What the task asks:
Every entry needs to be printed exactly, please.

━━━━━ Extracted data

SAT2
Organism: Homo sapiens

Complexes listed under this subunit:
1. SAT2 x2 [PDB; PDB:2q4v, PDB:2bei]
Enzyme: 7,8-dihydropterin-6-yl-methyl-4-(beta-D-ribofuranosyl)aminobenzene 5'-phosphate synthase
EC 2.5.1.105
Class: Transferases > Transferring alkyl or aryl groups, other than methyl groups > Transferring alkyl or aryl groups, other than methyl groups (only sub-subclass identified to date)
Systematic name: (7,8-dihydropterin-6-yl)methyl-diphosphate:4-(beta-D-ribofuranosyl)aniline 5'-phosphate 6-hydroxymethyl-7,8-dihydropterintransferase
Also called: MJ0301 (gene name); dihydropteroate synthase (ambiguous)

[Reaction]
  (7,8-dihydropterin-6-yl)methyl diphosphate + 4-(beta-D-ribofuranosyl)aniline 5'-phosphate = N-[(7,8-dihydropterin-6-yl)methyl]-4-(beta-D-ribofuranosyl)aniline 5'-phosphate + diphosphate

[Reactions in KEGG]
  6-Hydroxymethyl-7,8-dihydropterin diphosphate + 4-(beta-D-Ribofuranosyl)aniline 5'-phosphate <=> N-[(7,8-Dihydropterin-6-yl)methyl]-4-(beta-D-ribofuranosyl)aniline 5'-phosphate + Diphosphate (R10339)

[Substrates]
  (7,8-dihydropterin-6-yl)methyl diphosphate; 4-(beta-D-ribofuranosyl)aniline 5'-phosphate

[Products]
  N-[(7,8-dihydropterin-6-yl)methyl]-4-(beta-D-ribofuranosyl)aniline 5'-phosphate; diphosphate

[Pathways]
  Folate biosynthesis (map00790)

[Comment]
  The enzyme, which has been studied in the archaeon Methanocaldococcus jannaschii, is involved in the biosynthesis of tetrahydromethanopterin.

[Orthologs]
  7,8-dihydropterin-6-yl-methyl-4-(beta-D-ribofuranosyl)aminobenzene 5'-phosphate synthase (K06897)

[History]
  EC 2.5.1.105 created 2013

[References]
  Xu H et al. Identifying two ancient enzymes in Archaea using predicted secondary structure alignment. Nat Struct Biol 6:750-4 (1999) PMID:10426953
Organism: Homo sapiens

Regulation collected from pathway and interaction resources:
FOXP3 (Forkhead box protein P3) regulates transcription of [this gene product] [HTRIdb; PMID 20554955]

Intercellular roles and location: cell surface, ecm, extracellular, plasma membrane, secreted

Target: IGLV1-44
Identifier: P01699
Protein name: Immunoglobulin lambda variable 1-44
Organism: Gallus gallus
Source: miRTarBase
Content: experimentally tested microRNA to target interactions; genes are those of the organism named

Repressed targets with strong evidence (1):
- SLC35B4 (solute carrier family 35 member B4): qRT-PCR, Fluorescence reporter assay; PMID 23100621

microRNA: gga-miR-1612
MYLK: innate immunity interactions
Curated in InnateDB. Organism: Homo sapiens.

Phosphorylation of MYLK by PAK1 (phosphorylation; PAK1 as enzyme, MYLK as enzyme target). protein kinase assay, cervical cancer cell line, PMID 10092231
Phosphorylation of MYLK by PAK2 (phosphorylation; PAK2 as enzyme, MYLK as enzyme target). protein kinase assay, PMID 10748018
Relations of Homo sapiens TSPAN9-IT1 in Comparative Toxicogenomics Database, through Pathway Commons

TSPAN9-IT1 is affected by propofol [PMID 35238236].
Paraquat
Rattus, Comparative Toxicogenomics Database, MeSH D010269

Interactions in context:
- MT1A protein results in decreased susceptibility to Paraquat (PMID 15288509)
MNXR166635: methylamine dehydrogenase (amicyanin)

Reaction: 2 oxidized [amicyanin] (MNXM1090242) + methylamine (MNXM255) + H2O (WATER) = 2 reduced [amicyanin] (MNXM1090243) + formaldehyde (MNXM1364673) + NH4(+) (MNXM729302)
Not balanced or not checked.
EC numbers: 1.4.9.1 (methylamine dehydrogenase (amicyanin))

The same reaction in each source database:
- Rhea 30207: 2 oxidized [amicyanin] + methylamine + H2O = 2 reduced [amicyanin] + formaldehyde + NH4(+) + 2 H(+)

━━━━━━━━━━

Output of the exercise:
SAT2
Organism: Homo sapiens

Complexes listed under this subunit:
1. SAT2 x2 [PDB; PDB:2q4v, PDB:2bei]
Enzyme: 7,8-dihydropterin-6-yl-methyl-4-(beta-D-ribofuranosyl)aminobenzene 5'-phosphate synthase
EC 2.5.1.105
Class: Transferases > Transferring alkyl or aryl groups, other than methyl groups > Transferring alkyl or aryl groups, other than methyl groups (only sub-subclass identified to date)
Systematic name: (7,8-dihydropterin-6-yl)methyl-diphosphate:4-(beta-D-ribofuranosyl)aniline 5'-phosphate 6-hydroxymethyl-7,8-dihydropterintransferase
Also called: MJ0301 (gene name); dihydropteroate synthase (ambiguous)

[Reaction]
  (7,8-dihydropterin-6-yl)methyl diphosphate + 4-(beta-D-ribofuranosyl)aniline 5'-phosphate = N-[(7,8-dihydropterin-6-yl)methyl]-4-(beta-D-ribofuranosyl)aniline 5'-phosphate + diphosphate

[Reactions in KEGG]
  6-Hydroxymethyl-7,8-dihydropterin diphosphate + 4-(beta-D-Ribofuranosyl)aniline 5'-phosphate <=> N-[(7,8-Dihydropterin-6-yl)methyl]-4-(beta-D-ribofuranosyl)aniline 5'-phosphate + Diphosphate (R10339)

[Substrates]
  (7,8-dihydropterin-6-yl)methyl diphosphate; 4-(beta-D-ribofuranosyl)aniline 5'-phosphate

[Products]
  N-[(7,8-dihydropterin-6-yl)methyl]-4-(beta-D-ribofuranosyl)aniline 5'-phosphate; diphosphate

[Pathways]
  Folate biosynthesis (map00790)

[Comment]
  The enzyme, which has been studied in the archaeon Methanocaldococcus jannaschii, is involved in the biosynthesis of tetrahydromethanopterin.

[Orthologs]
  7,8-dihydropterin-6-yl-methyl-4-(beta-D-ribofuranosyl)aminobenzene 5'-phosphate synthase (K06897)

[History]
  EC 2.5.1.105 created 2013

[References]
  Xu H et al. Identifying two ancient enzymes in Archaea using predicted secondary structure alignment. Nat Struct Biol 6:750-4 (1999) PMID:10426953
Organism: Homo sapiens

Regulation collected from pathway and interaction resources:
FOXP3 (Forkhead box protein P3) regulates transcription of [this gene product] [HTRIdb; PMID 20554955]

Intercellular roles and location: cell surface, ecm, extracellular, plasma membrane, secreted

Target: IGLV1-44
Identifier: P01699
Protein name: Immunoglobulin lambda variable 1-44
Organism: Gallus gallus
Source: miRTarBase
Content: experimentally tested microRNA to target interactions; genes are those of the organism named

Repressed targets with strong evidence (1):
- SLC35B4 (solute carrier family 35 member B4): qRT-PCR, Fluorescence reporter assay; PMID 23100621

microRNA: gga-miR-1612
MYLK: innate immunity interactions
Curated in InnateDB. Organism: Homo sapiens.

Phosphorylation of MYLK by PAK1 (phosphorylation; PAK1 as enzyme, MYLK as enzyme target). protein kinase assay, cervical cancer cell line, PMID 10092231
Phosphorylation of MYLK by PAK2 (phosphorylation; PAK2 as enzyme, MYLK as enzyme target). protein kinase assay, PMID 10748018
Relations of Homo sapiens TSPAN9-IT1 in Comparative Toxicogenomics Database, through Pathway Commons

TSPAN9-IT1 is affected by propofol [PMID 35238236].
Paraquat
Rattus, Comparative Toxicogenomics Database, MeSH D010269

Interactions in context:
- MT1A protein results in decreased susceptibility to Paraquat (PMID 15288509)
MNXR166635: methylamine dehydrogenase (amicyanin)

Reaction: 2 oxidized [amicyanin] (MNXM1090242) + methylamine (MNXM255) + H2O (WATER) = 2 reduced [amicyanin] (MNXM1090243) + formaldehyde (MNXM1364673) + NH4(+) (MNXM729302)
Not balanced or not checked.
EC numbers: 1.4.9.1 (methylamine dehydrogenase (amicyanin))

The same reaction in each source database:
- Rhea 30207: 2 oxidized [amicyanin] + methylamine + H2O = 2 reduced [amicyanin] + formaldehyde + NH4(+) + 2 H(+)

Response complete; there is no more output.